El primer jardín mencionado es el del Laberint, del que destaca por supuesto la parte geométrica y lúdica que da origen al nombre, pero también la ampliación romántica que tendió Rogent en el siglo XIX. El autor no olvida hacer hincapié en la ornamentación escultórica, que ha de ser interpretada en su conjunto y con una clave de signo amatorio, que conocemos gracias a la investigación del estudioso Revilla.
También destaca la transformación de la Ciutadella de Felipe V en un parque, según proyecto de Fontserè. No acierto a comprender que lamente la desaparición de la mayoría de los pabellones levantados al calor de la Exposició Universal de 1888, puesto que casi ninguno tenía mayor interés, al revés del restaurante que nos legó Domènech i Montaner, y encima contribuyeron a mutilar unos jardines ya de por sí no demasiado extensos.
Celebro que haya destacado el Umbracle, construcción única en su género por obra del discurrir del tiempo y gracia de la materia empleada, la madera.

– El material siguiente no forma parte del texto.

A KEGG organism pathway
Organism: Streptococcus pneumoniae SPN994038 (serotype 3) (Prokaryotes > Bacteria > Bacilli > Streptococcus)

Reaction sequence 1
1) alpha-D-Glucose => alpha-D-Glucose 6-phosphate. ATP + alpha-D-Glucose <=> ADP + alpha-D-Glucose 6-phosphate (R01786, EC 2.7.1.2). Catalysed by glucokinase: glkA (SPN994038_06030).
2) alpha-D-Glucose 6-phosphate <=> D-Fructose 6-phosphate (R13199, EC 5.3.1.9). Catalysed by glucose-6-phosphate isomerase: pgi (SPN994038_18190).
3) D-Fructose 6-phosphate => D-Fructose 1,6-bisphosphate. ATP + D-Fructose 6-phosphate <=> ADP + D-Fructose 1,6-bisphosphate (R00756, EC 2.7.1.11). Catalysed by 6-phosphofructokinase 1: pfk (SPN994038_07930).
4) D-Fructose 1,6-bisphosphate <=> Glycerone phosphate + D-Glyceraldehyde 3-phosphate (R01068, EC 4.1.2.13). Catalysed by fructose-bisphosphate aldolase, class II: fba (SPN994038_05430).
5) Glycerone phosphate <=> D-Glyceraldehyde 3-phosphate. D-Glyceraldehyde 3-phosphate <=> Glycerone phosphate (R01015, EC 5.3.1.1). Catalysed by triosephosphate isomerase (TIM): tpi (SPN994038_13710).
6) D-Glyceraldehyde 3-phosphate <=> 3-Phospho-D-glyceroyl phosphate. D-Glyceraldehyde 3-phosphate + Orthophosphate + NAD+ <=> 3-Phospho-D-glyceroyl phosphate + NADH + H+ (R01061, EC 1.2.1.12). Catalysed by glyceraldehyde 3-phosphate dehydrogenase (phosphorylating): plr (SPN994038_17640).
7) 3-Phospho-D-glyceroyl phosphate <=> 3-Phospho-D-glycerate. ATP + 3-Phospho-D-glycerate <=> ADP + 3-Phospho-D-glyceroyl phosphate (R01512, EC 2.7.2.3). Catalysed by phosphoglycerate kinase: pgk (SPN994038_04540).
8) 3-Phospho-D-glycerate <=> 2-Phospho-D-glycerate. 2-Phospho-D-glycerate <=> 3-Phospho-D-glycerate (R01518, EC 5.4.2.11). Catalysed by 2,3-bisphosphoglycerate-dependent phosphoglycerate mutase: gpmA (SPN994038_14400).
9) 2-Phospho-D-glycerate <=> Phosphoenolpyruvate. 2-Phospho-D-glycerate <=> Phosphoenolpyruvate + H2O (R00658, EC 4.2.1.11). Catalysed by enolase 1/2/3: SPN994038_09440, eno (SPN994038_10220).
10) Phosphoenolpyruvate => Pyruvate. ATP + Pyruvate <=> ADP + Phosphoenolpyruvate (R00200, EC 2.7.1.40). Catalysed by pyruvate kinase: pyk (SPN994038_07940).

Reaction sequence 2
1) Pyruvate + Thiamin diphosphate => 2-(alpha-Hydroxyethyl)thiamine diphosphate. Pyruvate + Thiamin diphosphate <=> 2-(alpha-Hydroxyethyl)thiamine diphosphate + CO2 (R00014, EC 1.2.4.1). Catalysed by pyruvate dehydrogenase E1 component subunit alpha: pdhA (SPN994038_10370); pyruvate dehydrogenase E1 component subunit beta: pdhB (SPN994038_10360).
2) 2-(alpha-Hydroxyethyl)thiamine diphosphate + Enzyme N6-(lipoyl)lysine <=> [Dihydrolipoyllysine-residue acetyltransferase] S-acetyldihydrolipoyllysine + Thiamin diphosphate (R03270, EC 1.2.4.1). Catalysed by pyruvate dehydrogenase E1 component subunit alpha: pdhA; pyruvate dehydrogenase E1 component subunit beta: pdhB.
3) [Dihydrolipoyllysine-residue acetyltransferase] S-acetyldihydrolipoyllysine <=> Acetyl-CoA + Enzyme N6-(dihydrolipoyl)lysine. Acetyl-CoA + Enzyme N6-(dihydrolipoyl)lysine <=> CoA + [Dihydrolipoyllysine-residue acetyltransferase] S-acetyldihydrolipoyllysine (R02569, EC 2.3.1.12). Catalysed by pyruvate dehydrogenase E2 component (dihydrolipoyllysine-residue acetyltransferase): acoC (SPN994038_10350).
- Alternative to steps 1-3: Pyruvate => Acetyl-CoA. Pyruvate + CoA + NAD+ <=> Acetyl-CoA + CO2 + NADH + H+ (R00209, EC 1.2.1.104). Catalysed by pyruvate dehydrogenase E1 component subunit alpha: pdhA; pyruvate dehydrogenase E1 component subunit beta: pdhB; dihydrolipoyl dehydrogenase: acoL (SPN994038_10340); pyruvate dehydrogenase E2 component (dihydrolipoyllysine-residue acetyltransferase): acoC.
4) Enzyme N6-(dihydrolipoyl)lysine <=> Enzyme N6-(lipoyl)lysine. Enzyme N6-(dihydrolipoyl)lysine + NAD+ <=> Enzyme N6-(lipoyl)lysine + NADH + H+ (R07618, EC 1.8.1.4). Catalysed by dihydrolipoyl dehydrogenase: acoL.

Further reactions
- alpha-D-Glucose <=> beta-D-Glucose (R01602, EC 5.1.3.3). Catalysed by aldose 1-epimerase: SPN994038_01090.
- beta-D-Glucose => beta-D-Glucose 6-phosphate. ATP + beta-D-Glucose <=> ADP + beta-D-Glucose 6-phosphate (R01600, EC 2.7.1.2). Catalysed by glucokinase: glkA.
- alpha-D-Glucose 6-phosphate <=> beta-D-Glucose 6-phosphate (R02739, EC 5.3.1.9). Catalysed by glucose-6-phosphate isomerase: pgi.
- alpha-D-Glucose 6-phosphate <=> beta-D-Fructose 6-phosphate (R02740, EC 5.3.1.9). Catalysed by glucose-6-phosphate isomerase: pgi.
- D-Glyceraldehyde 3-phosphate => 3-Phospho-D-glycerate. D-Glyceraldehyde 3-phosphate + NADP+ + H2O <=> 3-Phospho-D-glycerate + NADPH + H+ (R01058, EC 1.2.1.9). Catalysed by glyceraldehyde-3-phosphate dehydrogenase (NADP+): gapN (SPN994038_10140).
- (S)-Lactate <=> Pyruvate. (S)-Lactate + NAD+ <=> Pyruvate + NADH + H+ (R00703, EC 1.1.1.27). Catalysed by L-lactate dehydrogenase: ldh (SPN994038_10800).
- Ethanol <=> Acetaldehyde. Ethanol + NAD+ <=> Acetaldehyde + NADH + H+ (R00754, EC 1.1.1.1). Catalysed by acetaldehyde dehydrogenase / alcohol dehydrogenase: adhE (SPN994038_17760); alcohol dehydrogenase, propanol-preferring: adhP (SPN994038_02970).
- D-Glucose 1-phosphate <=> alpha-D-Glucose 6-phosphate (R00959, EC 5.4.2.2). Catalysed by phosphoglucomutase: pgm (SPN994038_03560), pgmA (SPN994038_12990).
- D-Glucose => alpha-D-Glucose 6-phosphate. Protein N(pi)-phospho-L-histidine + D-Glucose <=> Protein histidine + alpha-D-Glucose 6-phosphate (R02738, EC 2.7.1.199). Catalysed by glucose PTS system EIICB or EIICBA component: SPN994038_14660.
- Salicin 6-phosphate => beta-D-Glucose 6-phosphate. Salicin 6-phosphate + H2O <=> Salicyl alcohol + beta-D-Glucose 6-phosphate (R05134, EC 3.2.1.86). Catalysed by 6-phospho-beta-glucosidase: SPN994038_02790, SPN994038_03090, SPN994038_05200, SPN994038_17720.
- Arbutin 6-phosphate => beta-D-Glucose 6-phosphate. Arbutin 6-phosphate + H2O <=> Hydroquinone + beta-D-Glucose 6-phosphate (R05133, EC 3.2.1.86). Catalysed by 6-phospho-beta-glucosidase: SPN994038_02790, SPN994038_03090, SPN994038_05200, SPN994038_17720.

Name of this pathway: Glycolysis / Gluconeogenesis - Streptococcus pneumoniae SPN994038 (serotype 3)
KEGG pathway spnm00010
Class: Metabolism > Carbohydrate metabolism

Glycolysis is the process of converting glucose into pyruvate and generating small amounts of ATP (energy) and NADH (reducing power). It is a central pathway that produces important precursor metabolites: six-carbon compounds of glucose-6P and fructose-6P and three-carbon compounds of glycerone-P, glyceraldehyde-3P, glycerate-3P, phosphoenolpyruvate, and pyruvate. Acetyl-CoA, another important precursor metabolite, is produced by oxidative decarboxylation of pyruvate. When the enzyme genes of this pathway are examined in completely sequenced genomes, the reaction steps of three-carbon compounds from glycerone-P to pyruvate form a conserved core module, which is found in almost all organisms and which sometimes contains operon structures in bacterial genomes. Gluconeogenesis is a synthesis pathway of glucose from noncarbohydrate precursors. It is essentially a reversal of glycolysis with minor variations of alternative paths.

Modules complete in this genome
- Glycolysis, core module involving three-carbon compounds (M00002)
- Glycolysis (Embden-Meyerhof pathway), glucose => pyruvate (M00001)
- Pyruvate oxidation, pyruvate => acetyl-CoA (M00307)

Pese a que el parque Güell es una realización que en principio no cuadra con el concepto general del libro, evidencia la voluntad de aceptar en el siglo XX un cambio estético que lleva a cultivar incluso la ruptura. Así se comprende que incluya otras realizaciones vanguardistas. Y sospecho que la mención del parque Miró se justifica más por la intervención del artista que por la obra ajardinada.
De Cataluña, además, elogia el jardín de Santa Clotilde, que el marqués de Roviralta encargó para embellecer su finca de Lloret. Es lástima que no cite a Rubió i Tudurí, su autor, pero no es el único caso. Tanta belleza concentrada en tantos jardines es bien captada y sin duda potenciada por un espectacular despliegue fotográfico.